What you will do: Among the records that follow, set down only the lines from the one containing "- Raffinose =>" to the one containing "- D-Glucose 1-phosphate <=> UDP-glucose.", both included, exactly.

Data to process:
Pathway: Galactose metabolism - Streptococcus pantholopis
KEGG pathway spat00052
Organism: Streptococcus pantholopis (Prokaryotes > Bacteria > Bacilli > Streptococcus)
Class: Metabolism > Carbohydrate metabolism

UDP-Galf biosynthesis, UDP-Glc => UDP-Galf (module M01004, complete in this genome):
Step 1: UDP-glucose <=> UDP-alpha-D-galactose (R00291, EC 5.1.3.2). Catalysed by UDP-glucose 4-epimerase: A0O21_02940.
Step 2: UDP-alpha-D-galactose <=> UDP-alpha-D-galactofuranose (R00505, EC 5.4.99.9). Catalysed by UDP-galactopyranose mutase: A0O21_05195.

Further reactions:
- D-Galactose <=> alpha-D-Galactose (R10619, EC 5.1.3.3). Catalysed by aldose 1-epimerase: A0O21_08715.
- D-Galactonate => 2-Dehydro-3-deoxy-D-galactonate. D-Galactonate <=> 2-Dehydro-3-deoxy-D-galactonate + H2O (R03033, EC 4.2.1.6). Catalysed by galactonate dehydratase: A0O21_05530.
- D-Tagatose 6-phosphate <=> D-Tagatose 1,6-bisphosphate. D-Tagatose 6-phosphate + ATP <=> D-Tagatose 1,6-bisphosphate + ADP (R03236, EC 2.7.1.11, 2.7.1.144). Catalysed by 6-phosphofructokinase 1: A0O21_05000; tagatose 6-phosphate kinase: A0O21_01295.
- D-Tagatose 1,6-bisphosphate <=> Glycerone phosphate + D-Glyceraldehyde 3-phosphate (R01069, EC 4.1.2.40). Catalysed by tagatose 1,6-diphosphate aldolase: A0O21_00560, A0O21_01300.
- D-Tagatose 6-phosphate <=> D-Tagatose 1,6-bisphosphate. CTP + D-Tagatose 6-phosphate <=> CDP + D-Tagatose 1,6-bisphosphate (R03237, EC 2.7.1.11). Catalysed by 6-phosphofructokinase 1: A0O21_05000.
- D-Tagatose 6-phosphate <=> D-Tagatose 1,6-bisphosphate. UTP + D-Tagatose 6-phosphate <=> UDP + D-Tagatose 1,6-bisphosphate (R03238, EC 2.7.1.11). Catalysed by 6-phosphofructokinase 1: A0O21_05000.
- D-Tagatose 6-phosphate <=> D-Tagatose 1,6-bisphosphate. ITP + D-Tagatose 6-phosphate <=> IDP + D-Tagatose 1,6-bisphosphate (R03239, EC 2.7.1.11). Catalysed by 6-phosphofructokinase 1: A0O21_05000.
- Galactitol => Galactitol 1-phosphate. Galactitol + Protein N(pi)-phospho-L-histidine <=> Galactitol 1-phosphate + Protein histidine (R05570, EC 2.7.1.200). Catalysed by galactitol PTS system EIIA component: A0O21_05545, A0O21_08285, A0O21_08525; galactitol PTS system EIIB component: A0O21_05540, A0O21_08280, A0O21_08530; galactitol PTS system EIIC component: A0O21_05535, gatC (A0O21_08275), A0O21_08535.
- alpha-D-Glucose <=> alpha-D-Glucose 6-phosphate. ATP + alpha-D-Glucose <=> ADP + alpha-D-Glucose 6-phosphate (R01786, EC 2.7.1.2). Catalysed by glucokinase: A0O21_06770.
- Lactose => Lactose 6'-phosphate. Protein N(pi)-phospho-L-histidine + Lactose <=> Protein histidine + Lactose 6'-phosphate (R04393, EC 2.7.1.207). Catalysed by lactose PTS system EIIA component: A0O21_01305; lactose PTS system EIICB component: A0O21_01310.
- Lactose 6'-phosphate => D-Galactose 6-phosphate. Lactose 6'-phosphate + H2O <=> beta-D-Glucose + D-Galactose 6-phosphate (R03256, EC 3.2.1.85). Catalysed by 6-phospho-beta-galactosidase: A0O21_01315.
- D-Galactose 6-phosphate <=> D-Tagatose 6-phosphate (R03240, EC 5.3.1.26). Catalysed by galactose-6-phosphate isomerase: A0O21_01285, A0O21_01290.
- Sucrose => D-Glucose + D-Fructose. Sucrose + H2O <=> D-Fructose + D-Glucose (R00801, EC 3.2.1.26). Catalysed by beta-fructofuranosidase: A0O21_00840, A0O21_00850.
- Raffinose => Melibiose. Raffinose + H2O <=> Melibiose + D-Fructose (R02410, EC 3.2.1.26). Catalysed by beta-fructofuranosidase: A0O21_00840, A0O21_00850.
- Stachyose => D-Gal alpha 1->6D-Gal alpha 1->6D-Glucose. Stachyose + H2O <=> D-Gal alpha 1->6D-Gal alpha 1->6D-Glucose + D-Fructose (R03635, EC 3.2.1.26). Catalysed by beta-fructofuranosidase: A0O21_00840, A0O21_00850.
- D-Glucose 1-phosphate <=> UDP-glucose. UTP + D-Glucose 1-phosphate <=> Diphosphate + UDP-glucose (R00289, EC 2.7.7.9). Catalysed by UTP--glucose-1-phosphate uridylyltransferase: A0O21_08770.
- D-Glucose 1-phosphate <=> alpha-D-Glucose 6-phosphate (R00959, EC 5.4.2.2). Catalysed by phosphoglucomutase: A0O21_04420.
- N-Acetyl-D-galactosamine => N-Acetyl-D-galactosamine 6-phosphate. N-Acetyl-D-galactosamine + Protein N(pi)-phospho-L-histidine <=> N-Acetyl-D-galactosamine 6-phosphate + Protein histidine (R08366, EC 2.7.1.-). Catalysed by N-acetylgalactosamine PTS system EIIA component: A0O21_04585, A0O21_10450; N-acetylgalactosamine PTS system EIIB component: A0O21_04595; N-acetylgalactosamine PTS system EIIC component: A0O21_04600; N-acetylgalactosamine PTS system EIID component: A0O21_04605.
- D-Galactosamine => D-Galactosamine 6-phosphate. D-Galactosamine + Protein N(pi)-phospho-L-histidine <=> D-Galactosamine 6-phosphate + Protein histidine (R08367, EC 2.7.1.-). Catalysed by N-acetylgalactosamine PTS system EIIA component: A0O21_04585, A0O21_10450.

Modules complete in this genome:
- UDP-Galf biosynthesis, UDP-Glc => UDP-Galf (M01004)
Solute transport > carrier-mediated transport > ZIP family > metal cation transporter (ZIP13)
Carica papaya, MapMan bin assignment (PLAZA 5.0)

Identifier: 24.2.11.2
Parent terms: is a Solute transport > carrier-mediated transport > ZIP family

Genes assigned to this bin (1):
- Cpa.g.sc0.76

Answer to this exercise:
- Raffinose => Melibiose. Raffinose + H2O <=> Melibiose + D-Fructose (R02410, EC 3.2.1.26). Catalysed by beta-fructofuranosidase: A0O21_00840, A0O21_00850.
- Stachyose => D-Gal alpha 1->6D-Gal alpha 1->6D-Glucose. Stachyose + H2O <=> D-Gal alpha 1->6D-Gal alpha 1->6D-Glucose + D-Fructose (R03635, EC 3.2.1.26). Catalysed by beta-fructofuranosidase: A0O21_00840, A0O21_00850.
- D-Glucose 1-phosphate <=> UDP-glucose. UTP + D-Glucose 1-phosphate <=> Diphosphate + UDP-glucose (R00289, EC 2.7.7.9). Catalysed by UTP--glucose-1-phosphate uridylyltransferase: A0O21_08770.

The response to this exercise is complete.